Property boundaries and the law in Ireland-what you need to know

Disputes often arise about the boundaries of property in Ireland. These disputes can be bitter and long lasting.

Both parties will closely scrutinise the maps or plans which attach to their title documents. These maps may be attached to old deeds or may be the more modern plan which is attached to the Land Registry folio maintained by the Property Registration Authority.

What is the legal position regarding boundaries of your property? What happens when there is a variance between the physical boundary on the ground and the boundary as shown on the Property Registration Authority Sealed and Certified folio and filed plan?

The good news is that the ownership of your Land Registry property is guaranteed by the State. The bad news is the boundary set out on your Land Registry folio filed plan is ‘non-conclusive’.

Ordnance Survey and the Property Registration Authority

The Property Registration Authority (Land Registry) work closely with Ordnance Survey Ireland (OSI) and uses OSI maps to cross reference and create digital maps.

OSI maps, however, never indicate legal property boundaries nor ownership of physical features of the land. OSI maps only represent the physical features of the land on the ground because OSI mapping is a topographic exercise.

Property Registration Authority (PRA)

The PRA controls the Registry of Deeds and Land Registry and property ownership is registered with Land Registry. The details of ownership and relevant particulars as to the property are registered on folios.

Along with the folios the Land Registry maintains Land Registry maps. The boundary of the property is taken from the map lodged by the applicant for registration purposes.

The physical boundary and non-conclusive boundary system

The Land Registry does not identify boundaries, only properties, and never shows ownership of individual walls or fences.

The boundary system adopted by the Land Registry is a non-conclusive boundary system. This means that ownership of the physical structures which mark a boundary is unidentified.

Moreover, the exact location of title boundaries is undetermined.

This non conclusive boundary system means that a hedge or wall or ditch which might form part of a boundary is not indicated in a Land Registry title boundary. The map supplied by the applicant, provided it complies with the requirements of Land Registry, will be accepted to accurately define the boundary, which is considered to be a Land Registry approved map.
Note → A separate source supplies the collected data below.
Phenotype: resistance to chemicals: increased (vanillin)
Species: Saccharomyces cerevisiae S288C
Database: Saccharomyces Genome Database phenotype annotations
Parent terms: is a resistance to chemicals: increased

Genes whose perturbation gives this phenotype (24):
- BMT6 (25S rRNA (uracil2843-N3)-methyltransferase): null, systematic mutation set, vanillin tolerant relative to wt PMID:36528179
- CUZ1 (Cuz1p): null, systematic mutation set, vanillin tolerant relative to wt PMID:36528179
- DPA10 (Dpa10p): null, systematic mutation set, vanillin tolerant relative to wt PMID:36528179
- IPK1 (inositol pentakisphosphate 2-kinase): null, classical genetics, vanillin resistant PMID:36528179; null, systematic mutation set, vanillin tolerant relative to wt PMID:36528179
- LAM1 (Lam1p): null, classical genetics, vanillin resistant PMID:36528179; null, systematic mutation set, vanillin tolerant relative to wt PMID:36528179
- LAM4 (Lam4p): null, classical genetics, vanillin resistant PMID:36528179; null, systematic mutation set, vanillin tolerant relative to wt PMID:36528179
- MND2 (Mnd2p): null, systematic mutation set, vanillin tolerant relative to wt PMID:36528179
- MRI1 (S-methyl-5-thioribose-1-phosphate isomerase MRI1): null, systematic mutation set, vanillin tolerant relative to wt PMID:36528179
- OMA1 (metalloendopeptidase): null, classical genetics PMID:27325672
- PHO2 (Pho2p): null, classical genetics, vanillin resistant PMID:36528179; null, systematic mutation set, vanillin tolerant relative to wt PMID:36528179
- PHO4 (phosphate-sensing transcription factor PHO4): null, classical genetics, CRISPR/Cas9 knockout strains are vanillin resistant PMID:36528179; null, classical genetics, vanillin resistant PMID:36528179; null, systematic mutation set, vanillin tolerant relative to wt PMID:36528179
- PHO81 (Pho81p): null, classical genetics, vanillin resistant PMID:36528179; null, systematic mutation set, vanillin tolerant relative to wt PMID:36528179
- PHO84 (phosphate transporter PHO84): null, classical genetics, vanillin resistant PMID:36528179; null, systematic mutation set, vanillin tolerant relative to wt PMID:36528179
- SAP1 (putative AAA family ATPase SAP1): null, classical genetics PMID:40624440
- SAP30 (Sap30p): null, systematic mutation set, vanillin tolerant relative to wt PMID:36528179
- SGF29 (Sgf29p): null, systematic mutation set, vanillin tolerant relative to wt PMID:36528179
- SIP3 (Sip3p): null, classical genetics, CRISPR/Cas9 knockout strains are vanillin resistant PMID:36528179; null, classical genetics, vanillin resistant PMID:36528179; null, systematic mutation set, vanillin tolerant relative to wt PMID:36528179
- SNG1 (Sng1p): null, systematic mutation set, vanillin tolerant relative to wt PMID:36528179
- SPL2 (Spl2p): null, classical genetics, CRISPR/Cas9 knockout strains are vanillin resistant PMID:36528179; null, systematic mutation set, vanillin tolerant relative to wt PMID:36528179
- TRK2 (Trk2p): null, systematic mutation set, vanillin tolerant relative to wt PMID:36528179
- YCL046W: null, systematic mutation set, vanillin tolerant relative to wt PMID:36528179
- YML122C (uncharacterized protein): null, systematic mutation set, vanillin tolerant relative to wt PMID:36528179
- YRR1 (Yrr1p): null, classical genetics, increased vanillin resistance relative to wt; first identified as an InDel containing gene in a vani PMID:28360888; null, classical genetics, increased vanillin resistance, faster growth rate and increased specific vanillin consumption rate r PMID:28360888; null, classical genetics, CRISPR/Cas9 knockout strains are vanillin resistant PMID:36528179; 6 more
- YSP2 (Ysp2p): null, classical genetics, vanillin resistant PMID:36528179; null, systematic mutation set, vanillin tolerant relative to wt PMID:36528179
Relations of Homo sapiens BEX1 in curated interaction databases, through Pathway Commons

BEX1 interacts with ACAD11 (BioGRID) [PMID 33961781]; AKT1 (BioGRID) [PMID 16498402]; ARGLU1 (BioGRID) [PMID 33961781]; ASCC3 (BioGRID) [PMID 33961781]; BAG4 (IntAct/BioGRID) [PMID 25640309]; BCAR3 (IntAct/BioGRID) [PMID 25640309]; CASP8 (IntAct/BioGRID) [PMID 25640309]; CDC42BPB (BioGRID) [PMID 33961781]; CDH1 (IntAct) [PMID 25640309]; CHEK2 (IntAct/BioGRID) [PMID 25640309]; CNOT2 (IntAct/BioGRID) [PMID 32296183]; CTAG1A (IntAct/BioGRID) [PMID 32296183]; CTAG1B (IntAct/BioGRID) [PMID 32296183]; CTR9 (BioGRID) [PMID 33961781]; CYSRT1 (IntAct/BioGRID) [PMID 32296183]; DCAF13 (BioGRID) [PMID 33961781]; FBXW7 (IntAct/BioGRID) [PMID 25640309]; FGFR2 (IntAct/BioGRID) [PMID 25640309]; FZR1 (BioGRID) [PMID 25640309]; GSK3B (IntAct/BioGRID) [PMID 16498402, 21900206]; GTPBP4 (BioGRID) [PMID 33961781]; H2AX (BioGRID) [PMID 33961781]; KLHL20 (BioGRID) [PMID 32296183]; KRT31 (IntAct/BioGRID) [PMID 32296183]; KRT34 (IntAct/BioGRID) [PMID 32296183].
BEX1 interacts with MAGEA2 (IntAct/BioGRID) [PMID 32296183]; MAGEA2B (IntAct/BioGRID) [PMID 32296183]; MDFI (IntAct/BioGRID) [PMID 25416956, 32296183]; MEOX2 (BioGRID) [PMID 32296183]; NGFR (BioGRID/HPRD) [PMID 16498402]; NUMB (BioGRID) [PMID 33961781]; OMP (BioGRID/HPRD) [PMID 12054873]; OTP (IntAct/BioGRID) [PMID 32296183]; PAX2 (IntAct/BioGRID) [PMID 25640309]; PICK1 (IntAct/BioGRID) [PMID 32296183]; PIK3CA (IntAct/BioGRID) [PMID 25640309]; PREPL (BioGRID) [PMID 33961781]; PRMT6 (BioGRID) [PMID 33961781]; PRRC2A (BioGRID) [PMID 33961781]; PTEN (IntAct/BioGRID) [PMID 25640309]; PTPN11 (IntAct/BioGRID) [PMID 27229929]; RBMXL1 (BioGRID) [PMID 33961781]; S100P (BioGRID) [PMID 33961781]; SMAD4 (IntAct/BioGRID) [PMID 25640309]; SMYD2 (BioGRID) [PMID 33961781]; TENM1 (BioGRID) [PMID 25648896]; TEX11 (IntAct/BioGRID) [PMID 25416956]; TJP2 (BioGRID) [PMID 33961781]; TNIK (BioGRID) [PMID 33961781]; TUT1 (BioGRID) [PMID 33961781].
BEX1 interacts with UHMK1 (BioGRID) [PMID 33961781].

Section 85 (description of registered land) of the Act of 1964 as substituted by section 62 of the Act of 2006.

“85.—(1) Registered land shall be described and identified by reference to the registry maps concerned in such manner as may be prescribed.

(2) Except as provided by this Act, neither the description of land in a register nor its identification by reference to a registry map is conclusive as to its boundaries or extent.”


Disputes can arise when the physical boundary of a property on the ground does not correspond with the boundary line marked on the plan attached to the PRA folio. One of the solutions to this type of dispute is for the parties to agree the boundary and enter into a deed of rectification between the two property owners.

This may not be necessary, however, and it will depend on the extent of the deviation, how many properties and property owners may be affected, and the particular circumstances.